What the task asks: Your answer is the line containing "- Putrescine biosynthesis II" plus every line after it to the end of the data below, transcribed exactly and with nothing else.

##### Source records

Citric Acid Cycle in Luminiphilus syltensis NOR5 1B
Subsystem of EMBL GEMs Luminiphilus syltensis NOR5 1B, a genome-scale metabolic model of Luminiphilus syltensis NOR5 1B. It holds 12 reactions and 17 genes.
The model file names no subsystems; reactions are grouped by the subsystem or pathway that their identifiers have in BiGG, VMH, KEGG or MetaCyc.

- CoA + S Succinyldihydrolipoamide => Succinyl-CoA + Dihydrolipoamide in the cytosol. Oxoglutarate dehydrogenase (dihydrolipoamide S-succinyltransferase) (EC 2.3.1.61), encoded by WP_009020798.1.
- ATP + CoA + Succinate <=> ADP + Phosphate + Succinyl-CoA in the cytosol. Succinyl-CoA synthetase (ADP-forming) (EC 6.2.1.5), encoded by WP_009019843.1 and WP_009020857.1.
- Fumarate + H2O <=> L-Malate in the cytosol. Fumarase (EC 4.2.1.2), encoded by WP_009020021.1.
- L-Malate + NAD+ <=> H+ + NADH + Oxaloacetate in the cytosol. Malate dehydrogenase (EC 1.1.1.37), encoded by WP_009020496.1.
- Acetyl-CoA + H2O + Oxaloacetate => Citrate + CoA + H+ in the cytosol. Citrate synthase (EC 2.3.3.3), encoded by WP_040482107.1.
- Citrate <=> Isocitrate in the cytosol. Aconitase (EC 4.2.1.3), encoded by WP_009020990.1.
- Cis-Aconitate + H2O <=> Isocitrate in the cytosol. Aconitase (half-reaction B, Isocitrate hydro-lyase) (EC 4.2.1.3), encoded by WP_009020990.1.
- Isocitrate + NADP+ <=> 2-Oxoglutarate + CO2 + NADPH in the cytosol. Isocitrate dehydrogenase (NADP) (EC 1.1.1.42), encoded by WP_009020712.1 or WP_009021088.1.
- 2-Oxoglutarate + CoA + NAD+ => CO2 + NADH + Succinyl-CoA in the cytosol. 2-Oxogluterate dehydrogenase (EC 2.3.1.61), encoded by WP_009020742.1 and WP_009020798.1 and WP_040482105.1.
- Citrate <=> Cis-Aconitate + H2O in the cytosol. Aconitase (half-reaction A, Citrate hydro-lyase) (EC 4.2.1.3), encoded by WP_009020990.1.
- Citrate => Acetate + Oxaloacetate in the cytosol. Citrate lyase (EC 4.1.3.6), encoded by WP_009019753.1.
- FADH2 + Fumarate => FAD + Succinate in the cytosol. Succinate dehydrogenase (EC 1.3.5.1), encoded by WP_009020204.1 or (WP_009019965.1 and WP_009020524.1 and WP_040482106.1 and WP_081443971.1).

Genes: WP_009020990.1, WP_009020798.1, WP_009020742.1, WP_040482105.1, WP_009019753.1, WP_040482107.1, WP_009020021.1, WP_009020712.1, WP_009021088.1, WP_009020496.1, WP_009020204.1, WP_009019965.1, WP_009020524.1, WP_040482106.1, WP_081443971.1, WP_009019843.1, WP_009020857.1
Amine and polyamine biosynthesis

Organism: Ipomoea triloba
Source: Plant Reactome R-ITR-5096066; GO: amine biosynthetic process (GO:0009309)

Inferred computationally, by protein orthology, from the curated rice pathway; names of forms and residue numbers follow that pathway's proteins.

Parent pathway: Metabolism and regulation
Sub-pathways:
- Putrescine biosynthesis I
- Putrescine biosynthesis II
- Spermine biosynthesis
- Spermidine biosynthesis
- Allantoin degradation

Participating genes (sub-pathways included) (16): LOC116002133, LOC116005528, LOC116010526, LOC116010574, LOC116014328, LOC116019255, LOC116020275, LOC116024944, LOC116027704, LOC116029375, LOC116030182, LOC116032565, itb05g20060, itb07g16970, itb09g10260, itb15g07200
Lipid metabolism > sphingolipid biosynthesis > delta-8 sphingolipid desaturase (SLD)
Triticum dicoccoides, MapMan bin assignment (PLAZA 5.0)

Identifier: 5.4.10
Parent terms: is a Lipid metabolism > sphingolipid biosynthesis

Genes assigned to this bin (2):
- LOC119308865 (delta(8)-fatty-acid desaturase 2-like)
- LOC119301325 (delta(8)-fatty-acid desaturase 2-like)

##########

Answer to this problem:
- Putrescine biosynthesis II
- Spermine biosynthesis
- Spermidine biosynthesis
- Allantoin degradation

Participating genes (sub-pathways included) (16): LOC116002133, LOC116005528, LOC116010526, LOC116010574, LOC116014328, LOC116019255, LOC116020275, LOC116024944, LOC116027704, LOC116029375, LOC116030182, LOC116032565, itb05g20060, itb07g16970, itb09g10260, itb15g07200
Lipid metabolism > sphingolipid biosynthesis > delta-8 sphingolipid desaturase (SLD)
Triticum dicoccoides, MapMan bin assignment (PLAZA 5.0)

Identifier: 5.4.10
Parent terms: is a Lipid metabolism > sphingolipid biosynthesis

Genes assigned to this bin (2):
- LOC119308865 (delta(8)-fatty-acid desaturase 2-like)
- LOC119301325 (delta(8)-fatty-acid desaturase 2-like)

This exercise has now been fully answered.